Since B and C are documented facts, A must be false; logic has not been tried.

(And if one wants to carry this further, one can look at Tiberius’ babbling about “difference with your personal vs. government borrowing” and be reminded of still another line:

“Why don’t they straighten up the mess that’s inside?”)

One thing you can find solace in is the fact that you are not alone is saying things that sound well even though they are nonsense. How often one could read someone on this blog pontificating: “You cannot borrow and spend yourself out of debt.”

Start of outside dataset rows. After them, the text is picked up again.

Cardiolipin Biosynthesis CL(12:0/i-17:0/19:0/20:0) (PW270607)

Organism: Mus musculus
Category: Metabolic
Propagated by homology from PW196112

Description:
Cardiolipin (CL) is an important component of the inner mitochondrial membrane where it constitutes about 20% of the total lipid composition. It is essential for the optimal function of numerous enzymes that are involved in mitochondrial energy metabolism (Wikipedia). Cardiolipin biosynthesis occurs mainly in the mitochondria, but there also exists an alternative synthesis route for CDP-diacylglycerol that takes place in the endoplasmic reticulum. This second route may supplement this pathway. All membrane-localized enzymes are coloured dark green in the image. First, dihydroxyacetone phosphate (or glycerone phosphate) from glycolysis is used by the cytosolic enzyme glycerol-3-phosphate dehydrogenase [NAD(+)] to synthesize sn-glycerol 3-phosphate. Second, the mitochondrial outer membrane enzyme glycerol-3-phosphate acyltransferase esterifies an acyl-group to the sn-1 position of sn-glycerol 3-phosphate to form 1-acyl-sn-glycerol 3-phosphate (lysophosphatidic acid or LPA). Third, the enzyme 1-acyl-sn-glycerol-3-phosphate acyltransferase converts LPA into phosphatidic acid (PA or 1,2-diacyl-sn-glycerol 3-phosphate) by esterifying an acyl-group to the sn-2 position of the glycerol backbone. PA is then transferred to the inner mitochondrial membrane to continue cardiolipin synthesis. Fourth, magnesium-dependent phosphatidate cytidylyltransferase catalyzes the conversion of PA into CDP-diacylglycerol. Fifth, CDP-diacylglycerol--glycerol-3-phosphate 3-phosphatidyltransferase synthesizes phosphatidylglycerophosphate (PGP). Sixth, phosphatidylglycerophosphatase and protein-tyrosine phosphatase dephosphorylates PGP to form phosphatidylglycerol (PG). Last, cardiolipin synthase catalyzes the synthesis of cardiolipin by transferring a phosphatidyl group from a second CDP-diacylglycerol to PG. It requires a divalent metal cation cofactor.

The answer to which must be, naturally: Yes, you can.

splavistic

February 20th, 2013
11:13 am

You just have to look at Arizona to see what a sorry republican governor can do to a state’s real estate value. horrible.

TBone

February 20th, 2013
11:13 am

Having worked in a resource extracting industry (forestry) for a number of years, the persistent attempts to develop more and more land use restrictive policies has been going on for a long time. Look at the Endangered Species Act, Wetlands and other policy that is sold for the greater good but severely limits what a land owner can do on their own land. Public lands are all but locked up and now they are coming for private lands.

splavistic

February 20th, 2013
11:13 am

Oh, yeah, don’t blame the Suburban Planners. All they’re responsible for is throw-away architecture and never-ending sprawl. Yum. Great job, guys. Really.

TBone

February 20th, 2013
11:43 am

Who are these suburban planners, who funds them and where do they come from?

Doug B

February 21st, 2013
2:13 pm

Many people go to the urban core. So planners have to figure out where they can all go so we don’t have complete chaos. Ergo, the planners are to blame for the high prices, not the many people who are all trying to buy the same land. Ridiculous.

bu2

February 25th, 2013
12:48 am

Its an interesting theory. Non-zoned Houston didn’t have much of a bubble at all. And compared to the rest of Texas which didn’t have much of a bubble either, Atlanta’s zoning laws are draconian. Unincorporated Dekalb County has something like 40 zoning categories. Atlanta is similar. And any changes have to go through neighborhood groups. Maybe its easier in the suburbs, but in-town is very difficult.

Now I don’t buy that it really caused the crash. It was pretty obvious to me in early 2008 that Atlanta was over-building and was due for a crash. But some heavily zoned areas did crash the worst.